### Data for this task

Organism: Tessaracoccus antarcticus. Proteins placed by automatic annotation (unreviewed entries).

Sub-pathway: IMP from 5-formamido-1-(5-phospho-D-ribosyl)imidazole-4-carboxamide
Step 1 of 1: IMP cyclohydrolase (EC 3.5.4.10); phosphoribosylaminoimidazolecarboxamide formyltransferase (EC 2.1.2.3). Genes: purH (EAX62_14470, A0A3M0G7M9)
  IMP + H2O = 5-formamido-1-(5-phospho-D-ribosyl)imidazole-4-carboxamide [RHEA:18445]
  (6R)-10-formyltetrahydrofolate + 5-amino-1-(5-phospho-beta-D-ribosyl)imidazole-4-carboxamide = 5-formamido-1-(5-phospho-D-ribosyl)imidazole-4-carboxamide + (6S)-5,6,7,8-tetrahydrofolate [RHEA:22192]

Sub-pathway: N(1)-(5-phospho-D-ribosyl)glycinamide from 5-phospho-alpha-D-ribose 1-diphosphate
Step 1 of 2: amidophosphoribosyltransferase (EC 2.4.2.14). Genes: purF (EAX62_13395, A0A3M0FZV1)
  5-phospho-beta-D-ribosylamine + L-glutamate + diphosphate = 5-phospho-alpha-D-ribose 1-diphosphate + L-glutamine + H2O [RHEA:14905]
Step 2 of 2: phosphoribosylamine--glycine ligase (EC 6.3.4.13). Genes: purD (EAX62_13175, A0A3M0G7T1)
  5-phospho-beta-D-ribosylamine + glycine + ATP = N(1)-(5-phospho-beta-D-ribosyl)glycinamide + ADP + phosphate + H(+) [RHEA:17453]

Sub-pathway: N(2)-formyl-N(1)-(5-phospho-D-ribosyl)glycinamide from N(1)-(5-phospho-D-ribosyl)glycinamide (10-formyl THF route)
Step 1 of 1: phosphoribosylglycinamide formyltransferase 1 (EC 2.1.2.2). Genes: purN (EAX62_14465, A0A3M0GA10)
  N(1)-(5-phospho-beta-D-ribosyl)glycinamide + (6R)-10-formyltetrahydrofolate = N(2)-formyl-N(1)-(5-phospho-beta-D-ribosyl)glycinamide + (6S)-5,6,7,8-tetrahydrofolate + H(+) [RHEA:15053]

Sub-pathway: 5-amino-1-(5-phospho-D-ribosyl)imidazole from N(2)-formyl-N(1)-(5-phospho-D-ribosyl)glycinamide
Step 1 of 2: phosphoribosylformylglycinamidine synthase (EC 6.3.5.3). Genes: purS (EAX62_13315, A0A3M0G0P4), purL (EAX62_13355, A0A3M0GLM0)
  N(2)-formyl-N(1)-(5-phospho-beta-D-ribosyl)glycinamide + L-glutamine + ATP + H2O = 2-formamido-N(1)-(5-O-phospho-beta-D-ribosyl)acetamidine + L-glutamate + ADP + phosphate + H(+) [RHEA:17129]
Step 1 of 2: phosphoribosylformylglycinamidine synthase (EC 6.3.5.3); glutaminase (EC 3.5.1.2). Genes: purQ (EAX62_13320, A0A3M0GB26)
  N(2)-formyl-N(1)-(5-phospho-beta-D-ribosyl)glycinamide + L-glutamine + ATP + H2O = 2-formamido-N(1)-(5-O-phospho-beta-D-ribosyl)acetamidine + L-glutamate + ADP + phosphate + H(+) [RHEA:17129]
  L-glutamine + H2O = L-glutamate + NH4(+) [RHEA:15889]
Step 2 of 2: phosphoribosylformylglycinamidine cyclo-ligase (EC 6.3.3.1). Genes: purM (EAX62_13400, A0A3M0G0C5)
  2-formamido-N(1)-(5-O-phospho-beta-D-ribosyl)acetamidine + ATP = 5-amino-1-(5-phospho-beta-D-ribosyl)imidazole + ADP + phosphate + H(+) [RHEA:23032]

Sub-pathway: 5-amino-1-(5-phospho-D-ribosyl)imidazole-4-carboxylate from 5-amino-1-(5-phospho-D-ribosyl)imidazole (N5-CAIR route)
Step 1 of 2: 5-(carboxyamino)imidazole ribonucleotide synthase (EC 6.3.4.18). Genes: purK (EAX62_06850, A0A3M0GD84)
  5-amino-1-(5-phospho-beta-D-ribosyl)imidazole + hydrogencarbonate + ATP = 5-carboxyamino-1-(5-phospho-D-ribosyl)imidazole + ADP + phosphate + 2 H(+) [RHEA:19317]
Step 2 of 2: 5-(carboxyamino)imidazole ribonucleotide mutase (EC 5.4.99.18). Genes: purE (EAX62_06855, A0A3M0GM62)
  5-carboxyamino-1-(5-phospho-D-ribosyl)imidazole + H(+) = 5-amino-1-(5-phospho-D-ribosyl)imidazole-4-carboxylate [RHEA:13193]

Sub-pathway: 5-amino-1-(5-phospho-D-ribosyl)imidazole-4-carboxamide from 5-amino-1-(5-phospho-D-ribosyl)imidazole-4-carboxylate
Step 1 of 2: phosphoribosylaminoimidazolesuccinocarboxamide synthase (EC 6.3.2.6). Genes: purC (EAX62_13235, A0A3M0G096)
  5-amino-1-(5-phospho-D-ribosyl)imidazole-4-carboxylate + L-aspartate + ATP = (2S)-2-[5-amino-1-(5-phospho-beta-D-ribosyl)imidazole-4-carboxamido]succinate + ADP + phosphate + 2 H(+) [RHEA:22628]
Step 2 of 2: adenylosuccinate lyase (EC 4.3.2.2). Genes: EAX62_13230 (A0A3M0FZS2)
  (2S)-2-[5-amino-1-(5-phospho-beta-D-ribosyl)imidazole-4-carboxamido]succinate = 5-amino-1-(5-phospho-beta-D-ribosyl)imidazole-4-carboxamide + fumarate [RHEA:23920]
  N(6)-(1,2-dicarboxyethyl)-AMP = fumarate + AMP [RHEA:16853]

Sub-pathway: formate from 10-formyl-5,6,7,8-tetrahydrofolate
Step 1 of 1: formyltetrahydrofolate deformylase (EC 3.5.1.10). Genes: purU (EAX62_14490, A0A3M0GM69)
  (6R)-10-formyltetrahydrofolate + H2O = (6S)-5,6,7,8-tetrahydrofolate + formate + H(+) [RHEA:19833]

Pathway: IMP biosynthesis via de novo pathway (purine metabolism) in Tessaracoccus antarcticus.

######

Your goal: Whenever the word "antarcticus" shows up in a line of the entries, list that line.

Solution to this problem:
Organism: Tessaracoccus antarcticus. Proteins placed by automatic annotation (unreviewed entries).
Pathway: IMP biosynthesis via de novo pathway (purine metabolism) in Tessaracoccus antarcticus.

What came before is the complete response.